The several decades she spent covering the Supreme Court gave Totenberg the knowledge to establish opinions of her own. When Kozel asked her whom she could envision as a chief justice, Totenberg’s answer was certain: “Merrick Garland.”

After several moments of laughter and applause from the audience, she continued: “Even if you love the nominations of Neil Gorsuch and Brett Kavanaugh, you can’t look back at that 10 months and say it was fair. It wasn’t fair. It had never been done before, not for that length of time. And it will be done again. We will all pay the consequences for it. And the court will pay the consequences for it.”

On a less serious note, Totenberg also discussed her family and childhood. Totenberg recounted the story of her father’s stolen Stradivarius violin. The FBI recovered it 35 years after its mysterious disappearance during a performance. Upon repossessing the instrument, the Totenbergs ensured that it went to another violinist with a similar passion for music.

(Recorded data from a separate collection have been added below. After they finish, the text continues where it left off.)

# Lipid metabolism > glycerolipid biosynthesis > phosphatidylethanolamine > CDP-ethanolamine pathway > aminoalcohol phosphotransferase

Organism: Zea mays
Source: MapMan bin assignment (PLAZA 5.0)

Genes assigned to this bin (2):
- LOC103625689 (choline/ethanolaminephosphotransferase 1)
- LOC100285552 (ethanolaminephosphotransferase)

Identifier: 5.2.4.1.4
Parent terms: is a Lipid metabolism > glycerolipid biosynthesis > phosphatidylethanolamine > CDP-ethanolamine pathway
Pathway: Alanine, aspartate and glutamate metabolism - Flavobacterium anhuiense
KEGG pathway fjg00250
Organism: Flavobacterium anhuiense (Prokaryotes > Bacteria > Bacteroidota > Flavobacterium)
Class: Metabolism > Amino acid metabolism

Reactions:
  L-Glutamate <=> Ammonia + 2-Oxoglutarate. L-Glutamate + NAD+ + H2O <=> 2-Oxoglutarate + Ammonia + NADH + H+ (R00243, EC 1.4.1.3). Catalysed by glutamate dehydrogenase (NAD(P)+): gdhA_2 (BB050_03153).
  L-Glutamate <=> Ammonia + 2-Oxoglutarate. L-Glutamate + NADP+ + H2O <=> 2-Oxoglutarate + Ammonia + NADPH + H+ (R00248, EC 1.4.1.13, 1.4.1.3, 1.4.1.4). Catalysed by glutamate dehydrogenase (NAD(P)+): gdhA_2; glutamate dehydrogenase (NADP+): gdhB (BB050_01855); glutamate synthase (NADPH) large chain: gltB_1 (BB050_00486); glutamate synthase (NADPH) small chain: gltB_2 (BB050_00487).
  L-Glutamine + 2-Oxoglutarate => L-Glutamate. 2 L-Glutamate + NADP+ <=> L-Glutamine + 2-Oxoglutarate + NADPH + H+ (R00114, EC 1.4.1.13). Catalysed by glutamate synthase (NADPH) large chain: gltB_1; glutamate synthase (NADPH) small chain: gltB_2.
  L-Glutamate => L-Glutamine. ATP + L-Glutamate + Ammonia <=> ADP + Orthophosphate + L-Glutamine (R00253, EC 6.3.1.2). Catalysed by glutamine synthetase: glnA (BB050_00296), glnII (BB050_00297).
  L-Glutamine => Ammonia + L-Glutamate. L-Glutamine + H2O <=> L-Glutamate + Ammonia (R00256, EC 6.3.5.5). Catalysed by carbamoyl-phosphate synthase large subunit: carB (BB050_02406); carbamoyl-phosphate synthase small subunit: carA (BB050_02148).
  L-Glutamine => Carbamoyl phosphate. 2 ATP + L-Glutamine + HCO3- + H2O <=> 2 ADP + Orthophosphate + L-Glutamate + Carbamoyl phosphate (R00575, EC 6.3.5.5). Catalysed by carbamoyl-phosphate synthase large subunit: carB; carbamoyl-phosphate synthase small subunit: carA.
  2-Oxoglutaramate => 2-Oxoglutarate. 2-Oxoglutaramate + H2O <=> 2-Oxoglutarate + Ammonia (R00269, EC 3.5.1.3). Catalysed by omega-amidase: BB050_01888.
  L-Glutamine => D-Glucosamine 6-phosphate. L-Glutamine + D-Fructose 6-phosphate <=> L-Glutamate + D-Glucosamine 6-phosphate (R00768, EC 2.6.1.16). Catalysed by glutamine---fructose-6-phosphate transaminase (isomerizing): glmS (BB050_01757).
  L-Glutamine => 5-Phosphoribosylamine. 5-Phosphoribosylamine + Diphosphate + L-Glutamate <=> L-Glutamine + 5-Phospho-alpha-D-ribose 1-diphosphate + H2O (R01072, EC 2.4.2.14). Catalysed by amidophosphoribosyltransferase: purF (BB050_01471).
  (S)-1-Pyrroline-5-carboxylate <=> L-Glutamate. (S)-1-Pyrroline-5-carboxylate + NAD+ + 2 H2O <=> L-Glutamate + NADH + H+ (R00707, EC 1.2.1.88). Catalysed by 1-pyrroline-5-carboxylate dehydrogenase: rocA (BB050_00856).
  (S)-1-Pyrroline-5-carboxylate <=> L-Glutamate. (S)-1-Pyrroline-5-carboxylate + NADP+ + 2 H2O <=> L-Glutamate + NADPH + H+ (R00708, EC 1.2.1.88). Catalysed by 1-pyrroline-5-carboxylate dehydrogenase: rocA.
  Pyruvate => L-Alanine. L-Alanine + NAD+ + H2O <=> Pyruvate + Ammonia + NADH + H+ (R00396, EC 1.4.1.1). Catalysed by alanine dehydrogenase: ald_2 (BB050_02492), ald_3 (BB050_03818).
  2-Oxosuccinamate => Oxaloacetate. 2-Oxosuccinamate + H2O <=> Oxaloacetate + Ammonia (R00348, EC 3.5.1.3). Catalysed by omega-amidase: BB050_01888.
  L-Aspartate <=> Oxaloacetate. L-Aspartate + 2-Oxoglutarate <=> Oxaloacetate + L-Glutamate (R00355, EC 2.6.1.1). Catalysed by aspartate aminotransferase: aspC (BB050_00370), BB050_00860.
  L-Aspartate => Oxaloacetate. L-Aspartate + H2O + Oxygen <=> Oxaloacetate + Ammonia + Hydrogen peroxide (R00357, EC 1.4.3.16). Catalysed by L-aspartate oxidase: nadB (BB050_03573).
  L-Aspartate => L-Alanine. L-Aspartate <=> L-Alanine + CO2 (R00397, EC 4.1.1.12). Catalysed by aspartate 4-decarboxylase: asD (BB050_04015).
  L-Asparagine => L-Aspartate. L-Asparagine + H2O <=> L-Aspartate + Ammonia (R00485, EC 3.5.1.1). Catalysed by L-asparaginase: ansA_1 (BB050_00736), ansA_2 (BB050_01352), ansA_3 (BB050_04016); L-asparaginase / beta-aspartyl-peptidase: iaaA (BB050_03456).
  L-Aspartate => Fumarate. L-Aspartate <=> Fumarate + Ammonia (R00490, EC 4.3.1.1). Catalysed by aspartate ammonia-lyase: aspA_1 (BB050_00737), aspA_2 (BB050_04228).
  L-Aspartate <=> D-Aspartate (R00491, EC 5.1.1.13). Catalysed by aspartate racemase: BB050_00157.
  L-Aspartate <=> L-Asparagine. ATP + L-Aspartate + L-Glutamine + H2O <=> AMP + Diphosphate + L-Asparagine + L-Glutamate (R00578, EC 6.3.5.4). Catalysed by asparagine synthase (glutamine-hydrolysing): asnB_1 (BB050_00389), asnB_2 (BB050_00390).
  L-Aspartate => N6-(1,2-Dicarboxyethyl)-AMP. GTP + IMP + L-Aspartate <=> GDP + Orthophosphate + N6-(1,2-Dicarboxyethyl)-AMP (R01135, EC 6.3.4.4). Catalysed by adenylosuccinate synthase: purA (BB050_00420).
  N6-(1,2-Dicarboxyethyl)-AMP => Fumarate. N6-(1,2-Dicarboxyethyl)-AMP <=> Fumarate + AMP (R01083, EC 4.3.2.2). Catalysed by adenylosuccinate lyase: purB (BB050_02553).
  L-Aspartate => N-Carbamoyl-L-aspartate. Carbamoyl phosphate + L-Aspartate <=> Orthophosphate + N-Carbamoyl-L-aspartate (R01397, EC 2.1.3.2). Catalysed by aspartate carbamoyltransferase catalytic subunit: pyrB (BB050_03043).
  L-Aspartate => N-(L-Arginino)succinate. ATP + L-Citrulline + L-Aspartate <=> AMP + Diphosphate + N-(L-Arginino)succinate (R01954, EC 6.3.4.5). Catalysed by argininosuccinate synthase: argG (BB050_04256).
  N-(L-Arginino)succinate => Fumarate. N-(L-Arginino)succinate <=> Fumarate + L-Arginine (R01086, EC 4.3.2.1). Catalysed by argininosuccinate lyase: argH (BB050_04247).
Inorganic Ion Transport and Metabolism in Anaeromassilibacillus senegalensis mt9
Subsystem of EMBL GEMs Anaeromassilibacillus senegalensis mt9, a genome-scale metabolic model of Anaeromassilibacillus senegalensis mt9. It holds 27 reactions and 12 genes.
The model file names no subsystems; reactions are grouped by the subsystem or pathway that their identifiers have in BiGG, VMH, KEGG or MetaCyc.

1. Fe-enterobactin transport via ABC system (periplasm) (FEENTERabcpp), EC 3.6.3.34
   ATP [cytosol] + H2O [cytosol] + Fe-enterobactin [periplasm] -> ADP [cytosol] + Fe-enterobactin [cytosol] + H+ [cytosol] + Phosphate [cytosol]

2. Fe-enterobactin reduction (Fe(III)-unloading) (FEENTERR1)
   FADH2 + 2 Fe-enterobactin -> 2 Enterochelin + FAD + 2 Fe2+ + 2 H+  (cytosol)

3. Iron (Fe+2) transport out via proton antiport (periplasm) (FE2t3pp)
   Fe2+ [cytosol] + H+ [periplasm] -> H+ [cytosol] + Fe2+ [periplasm]
   Genes: WP_050697434.1

4. Iron (II) transport via ABC system (periplasm) (FE2abcpp)
   ATP [cytosol] + H2O [cytosol] + Fe2+ [periplasm] -> ADP [cytosol] + Fe2+ [cytosol] + H+ [cytosol] + Phosphate [cytosol]
   Genes: WP_050697097.1 or WP_050699132.1

5. Iron (+2) transport in via permease (no H+) (FE2tpp)
   Fe2+ [periplasm] -> Fe2+ [cytosol]
   Genes: WP_050699122.1

6. Enterochelin transport (secretion periplasm) (FEENTERtex)
   Enterochelin [periplasm] + H+ [periplasm] -> H+ [cytosol] + Enterochelin [extracellular space]

7. Hydrogen sulfide oxidation (H2SO)
   Hydrogen sulfide + 2 O2 -> 2 H+ + Sulfate  (cytosol)

8. Potassium transport in via proton symport (periplasm) (Kt2pp)
   H+ [periplasm] + Potassium [periplasm] -> H+ [cytosol] + Potassium [cytosol]
   Genes: WP_050696743.1

9. Magnesium (Mg+2) ABC transporter (ubtake, periplasm) (MG2uabcpp), EC 3.6.3.2
   ATP [cytosol] + H2O [cytosol] + Magnesium [periplasm] -> ADP [cytosol] + H+ [cytosol] + Magnesium [cytosol] + Phosphate [cytosol]
   Genes: WP_050699445.1

10. Sodium transport out via proton antiport (cytoplasm to periplasm) (NAt3pp)
   Sodium [cytosol] + H+ [periplasm] -> H+ [cytosol] + Sodium [periplasm]
   Genes: WP_050699337.1

11. Ammonia reversible transport (periplasm) (NH4tpp)
   Ammonium [periplasm] <-> Ammonium [cytosol]
   Genes: spontaneous

12. Nitrite transport in via proton symport, reversible (periplasm) (NO2t2rpp)
   H+ [periplasm] + Nitrite [periplasm] <-> H+ [cytosol] + Nitrite [cytosol]
   Genes: WP_050699181.1

13. Phosphate transport via ABC system (uptake, periplasm) (PIuabcpp), EC 3.6.3.27
   ATP [cytosol] + H2O [cytosol] + Phosphate [periplasm] -> ADP [cytosol] + H+ [cytosol] + 2 Phosphate [cytosol]

14. Cadmium (Cd+2) transport out via proton antiport (periplasm) (CD2t3pp)
   Cadmium [cytosol] + H+ [periplasm] -> H+ [cytosol] + Cadmium [periplasm]
   Genes: WP_050697434.1

15. Cadmium (+2) transport in via permease (no H+) (CD2tpp)
   Cadmium [periplasm] -> Cadmium [cytosol]
   Genes: WP_050699122.1

16. Cobalt (Co+2) transport out via proton antiport (periplasm) (COBALT2t3pp)
   Co2+ [cytosol] + H+ [periplasm] -> H+ [cytosol] + Co2+ [periplasm]
   Genes: WP_050697434.1

17. Cobalt transport in via permease (no H+) (COBALT2tpp)
   Co2+ [periplasm] -> Co2+ [cytosol]
   Genes: WP_050699122.1

18. Copper (Cu+2) ABC transporter (periplasm) (CU2abcpp), EC 3.6.3.4
   ATP [cytosol] + Cu2+ [cytosol] + H2O [cytosol] -> ADP [cytosol] + H+ [cytosol] + Phosphate [cytosol] + Cu2+ [periplasm]
   Genes: WP_050697246.1

19. Copper transport in via permease (no H+) (CU2tpp)
   Cu2+ [periplasm] -> Cu2+ [cytosol]
   Genes: WP_050699122.1

20. Manganese (Mn+2) transport out via proton antiport (periplasm) (MN2t3pp)
   Mn2+ [cytosol] + H+ [periplasm] -> H+ [cytosol] + Mn2+ [periplasm]
   Genes: WP_050697434.1

21. Manganese transport in via permease (no H+) (MN2tpp)
   Mn2+ [periplasm] -> Mn2+ [cytosol]
   Genes: WP_050699122.1

22. Manganese Mn2 transport via ABC system periplasm (MNabc_1), EC 3.6.3.35
   ATP [cytosol] + H2O [cytosol] + Mn2+ [periplasm] -> ADP [cytosol] + H+ [cytosol] + Mn2+ [cytosol] + Phosphate [cytosol]
   Genes: WP_050698956.1 and WP_050699471.1 and WP_082236497.1

23. Nickle (Ni+2) transport out via proton antiport (periplasm) (NI2t3pp)
   Nickel [cytosol] + H+ [periplasm] -> H+ [cytosol] + Nickel [periplasm]
   Genes: WP_050697434.1

24. Nickel (+2) transport in via permease (no H+) (NI2tpp)
   Nickel [periplasm] -> Nickel [cytosol]

25. Zinc (Zn+2) transport out via proton antiport (periplasm) (ZN2t3pp)
   Zinc [cytosol] + H+ [periplasm] -> H+ [cytosol] + Zinc [periplasm]
   Genes: WP_050697434.1

26. Zinc transport in via permease (no H+) (ZN2tpp)
   Zinc [periplasm] -> Zinc [cytosol]
   Genes: WP_050699122.1

27. Zinc (Zn+2) transport via ABC system (periplasm) (ZNabcpp), EC 3.6.3.5
   ATP [cytosol] + H2O [cytosol] + Zinc [periplasm] -> ADP [cytosol] + H+ [cytosol] + Phosphate [cytosol] + Zinc [cytosol]
   Genes: WP_050698956.1 and WP_050699471.1 and WP_082236497.1
Teichoic acid biosynthesis - Mycolicibacterium smegmatis MC2 155
KEGG pathway msb00552
Organism: Mycolicibacterium smegmatis MC2 155 (Prokaryotes > Bacteria > Actinomycetota > Mycolicibacterium)
Class: Metabolism > Glycan biosynthesis and metabolism

Teichoic acids (TAs) are a class of cell surface glycopolymers found in the cell wall of Gram-positive bacteria. They are anionic polymers consisting of glycerol phosphate (GroP) or ribitol phosphate (RboP) repeat units linked by phosphodiester bonds. There are two types of teichoic acids: wall teichoic acid (WTA), which is attached to peptidoglycan by a disaccharide linkage unit, and lipoteichoic acid (LTA), which is attached to the plasma membrane by the Glc-DAG anchor. The repat units of both WTA and LTA may further be modified by glycosyl residues and/or D-alanine esters, generating structural variations.

Reactions:
* di-trans,poly-cis-Undecaprenyl diphosphate => di-trans,poly-cis-Undecaprenyl phosphate. di-trans,poly-cis-Undecaprenyl diphosphate + H2O <=> di-trans,poly-cis-Undecaprenyl phosphate + Orthophosphate (R05627, EC 3.6.1.27). Catalysed by undecaprenyl-diphosphatase: LJ00_20795.
* UDP-N-acetyl-D-glucosamine + di-trans,poly-cis-Undecaprenyl phosphate => N-Acetyl-alpha-D-glucosaminyl-diphospho-ditrans,octacis-undecaprenol. UDP-N-acetyl-D-glucosamine + di-trans,poly-cis-Undecaprenyl phosphate <=> N-Acetyl-alpha-D-glucosaminyl-diphospho-ditrans,octacis-undecaprenol + UMP (R12859, EC 2.7.8.33). Catalysed by UDP-GlcNAc:undecaprenyl-phosphate/decaprenyl-phosphate GlcNAc-1-phosphate transferase: LJ00_24460.
Pathway: Sulfur metabolism - Blattabacterium cuenoti
KEGG pathway blp00920
Organism: Blattabacterium cuenoti (Prokaryotes > Bacteria > Bacteroidota > Blattabacterium)
Class: Metabolism > Energy metabolism

[Cysteine biosynthesis, serine => cysteine (module M00021, complete in this genome)]
1. L-Serine => O-Acetyl-L-serine. L-Serine + Acetyl-CoA <=> O-Acetyl-L-serine + CoA (R00586, EC 2.3.1.30). Catalysed by serine O-acetyltransferase: cysE (BPAA_364).
2. O-Acetyl-L-serine + Hydrogen sulfide => L-Cysteine. O-Acetyl-L-serine + Hydrogen sulfide <=> L-Cysteine + Acetate (R00897, EC 2.5.1.47). Catalysed by cysteine synthase: cysK (BPAA_363).

[Further reactions]
Sulfite <=> Hydrogen sulfide. Hydrogen sulfide + 3 NADP+ + 3 H2O <=> Sulfite + 3 NADPH + 3 H+ (R00858, EC 1.8.1.2). Catalysed by sulfite reductase (NADPH) flavoprotein alpha-component: cysJ (BPAA_362).
3'-Phosphoadenylyl sulfate => Adenylyl sulfate. 3'-Phosphoadenylyl sulfate + H2O <=> Adenylyl sulfate + Orthophosphate (R00508, EC 3.1.3.7). Catalysed by bifunctional oligoribonuclease and PAP phosphatase NrnA: BPAA_173.

[Modules complete in this genome]
Cysteine biosynthesis, serine => cysteine (M00021)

“There are different styles of everything law, science and violin playing,” Totenberg said. The new violinist’s style mimicked that of her father, who had passed away several years prior. Hearing that same style, years after her father’s death and decades after the violin’s disappearance, Totenberg found its beauty to be “heartbreaking.”

In this anecdote and her many stories of Supreme Court justices, Totenberg alluded to the different styles of “different styles of everything” — from playing violin to practicing law, to living life as a whole.

At the end of the discussion, Totenberg emphasized that it’s not important to focus on money or on winning; it is better to focus on making the biggest impact in ways that exude the most passion.

“Don’t let the golden handcuffs lock you up. Because you may find at some point, you’re 50 years old and you’ve made a lot of money, but you don’t do anything that you really like, enjoy and personally find great fulfillment, other than winning. And winning isn’t enough,” she said. “Remember what makes your heart beat.”